- Genre: Reality game show
- Created by: David Tibballs
- Starring: Tilman Fertitta
- Country of origin: United States
- Original language: English
- No. of seasons: 3
- No. of episodes: 24

Production
- Producers: David Tibballs; Robin Feinberg; Sarah Happel;
- Production locations: Houston, Texas, United States
- Running time: 60 minutes
- Production company: Endemol Shine North America

Original release
- Network: CNBC
- Release: March 22, 2016 – February 28, 2018

= Billion Dollar Buyer =

Billion Dollar Buyer is an American reality TV show starring American business owner, Tilman Fertitta, CEO and owner of Landry's, Inc. Each hour-long episode features Fertitta traveling the nation to sample new and innovative hospitality products. Small business owners compete to impress the business mogul and land the "deal of a lifetime" - the opportunity to partner with Landry's, Inc., as a supplier to Fertitta's over 60 leading Landry's restaurants, hotels, and entertainment brands. The program premiered on March 22, 2016, and is broadcast on CNBC.

==Premise==
The show follows Tilman Fertitta as he visits cities across the United States to assess potential products for his restaurants and casinos (anything from food and drink, to linens and spa goods) that are produced by small businesses. During each episode, Fertitta meets with two businesses to sample their wares and determine their compatibility with Landry's, Inc. Fertitta shares his assessment of the products and operations with the owners and recommends improvements to help the businesses meet Landry's standards of quality and finance. Contestants are then given time to implement Fertitta's advice. At the conclusion of the episode, Fertitta has the contestants join him at the Landry's, Inc., headquarters. There, Fertitta reveals his decision whether he will offer a contestant the "deal of a lifetime" by placing a substantial purchase order from their business.

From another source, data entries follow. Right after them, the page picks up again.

Organism: Olsenella uli DSM 7084, genome GCF_000143845.1 (Actinomycetota); 5 of 13 orthologous groups of one pathway present.

- PanE, Ketopantoate reductase (COG1893; EC 1.1.1.169): OLSU_RS01375 (WP_013251149.1, 322 aa), OLSU_RS03945 (WP_013251655.1, 306 aa)
  (R)-pantoate + NADP(+) = 2-dehydropantoate + NADPH + H(+)
- CoaA, Pantothenate kinase (COG1072; EC 2.7.1.33): OLSU_RS09385 (WP_013252274.1, 282 aa)
  (R)-pantothenate + ATP = (R)-4'-phosphopantothenate + ADP + H(+)
- CoaBC, Phosphopantothenoylcysteine synthetase (COG0452; EC 4.1.1.36;EC 6.3.2.5): OLSU_RS04625 (WP_013251787.1, 397 aa)
  N-[(R)-4-phosphopantothenoyl]-L-cysteine + H(+) = (R)-4'-phosphopantetheine + CO2; (R)-4'-phosphopantothenate + L-cysteine + CTP = N-[(R)-4-phosphopantothenoyl]-L-cysteine + CMP + diphosphate + H(+)
- CoaD, Phosphopantetheine adenylyltransferase (COG0669; EC 2.7.7.3): OLSU_RS05320 (WP_013251924.1, 170 aa)
  (R)-4'-phosphopantetheine + ATP + H(+) = 3'-dephospho-CoA + diphosphate
- CoaE, Dephospho-CoA kinase (COG0237; EC 2.7.1.24): OLSU_RS06595 (WP_013252173.1, 212 aa)
  3'-dephospho-CoA + ATP = ADP + CoA + H(+)
Not found in this genome: PanB (COG0413), PanD (COG0853), GadA (COG0076), PanC (COG0414), aPPS (COG1701), PanK (COG5146), PoK (COG1829), CAB4 (COG1019)

Pathway or system: Pantothenate/CoA biosynthesis.
Pantothenate/CoA biosynthesis in Eleftheria terrae P9846-PB

Genome GCF_030419005.1 (Betaproteobacteria); 8 of 13 orthologous groups present.

- PanB, Ketopantoate hydroxymethyltransferase (COG0413; EC 2.1.2.11): N7L95_RS20995 (WP_301257192.1, 281 aa)
  (6R)-5,10-methylene-5,6,7,8-tetrahydrofolate + 3-methyl-2-oxobutanoate + H2O = 2-dehydropantoate + (6S)-5,6,7,8-tetrahydrofolate
- PanE, Ketopantoate reductase (COG1893; EC 1.1.1.169): N7L95_RS18620 (WP_301256745.1, 302 aa), N7L95_RS19570 (WP_301260190.1, 327 aa)
  (R)-pantoate + NADP(+) = 2-dehydropantoate + NADPH + H(+)
- PanD, Aspartate 1-decarboxylase (COG0853; EC 4.1.1.11): N7L95_RS14590 (WP_301255974.1, 120 aa)
  L-aspartate + H(+) = beta-alanine + CO2
- GadA, Aspartate 1-decarboxylase (COG0076; EC 4.1.1.11): N7L95_RS08565 (WP_301259396.1, 423 aa), N7L95_RS12300 (WP_301255549.1, 491 aa)
  L-aspartate + H(+) = beta-alanine + CO2
- PanC, Pantothenate synthetase (pantoate--beta-alanine ligase, AMP-forming) (COG0414; EC 6.3.2.1): N7L95_RS20990 (WP_301257191.1, 279 aa)
  (R)-pantoate + beta-alanine + ATP = (R)-pantothenate + AMP + diphosphate + H(+)
- CoaBC, Phosphopantothenoylcysteine synthetase (COG0452; EC 4.1.1.36;EC 6.3.2.5): N7L95_RS22875 (WP_301257547.1, 414 aa)
  N-[(R)-4-phosphopantothenoyl]-L-cysteine + H(+) = (R)-4'-phosphopantetheine + CO2; (R)-4'-phosphopantothenate + L-cysteine + CTP = N-[(R)-4-phosphopantothenoyl]-L-cysteine + CMP + diphosphate + H(+)
- CoaD, Phosphopantetheine adenylyltransferase (COG0669; EC 2.7.7.3): N7L95_RS19710 (WP_301256950.1, 167 aa)
  (R)-4'-phosphopantetheine + ATP + H(+) = 3'-dephospho-CoA + diphosphate
- CoaE, Dephospho-CoA kinase (COG0237; EC 2.7.1.24): N7L95_RS10280 (WP_301259726.1, 201 aa)
  3'-dephospho-CoA + ATP = ADP + CoA + H(+)
Not found in this genome: aPPS (COG1701), CoaA (COG1072), PanK (COG5146), PoK (COG1829), CAB4 (COG1019)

A deal may be offered to one, both, or neither company.

==History and production==
Billion Dollar Buyer was first advertised in January 2016 and the series premiered on March 22, 2016. The first season contains six episodes and while the series is filmed in cities across the United States, the episode always ends at Landry's, Inc. headquarters in Houston, TX.

CNBC has called the first episode its "most watched premiere hour ever." With the first season showing such success, Fertitta announced that filming for the second season is planned to begin in summer 2016 and feature almost twice as many episodes. The third installment of the series premiered on January 3, 2018 with new businesses making the pitch.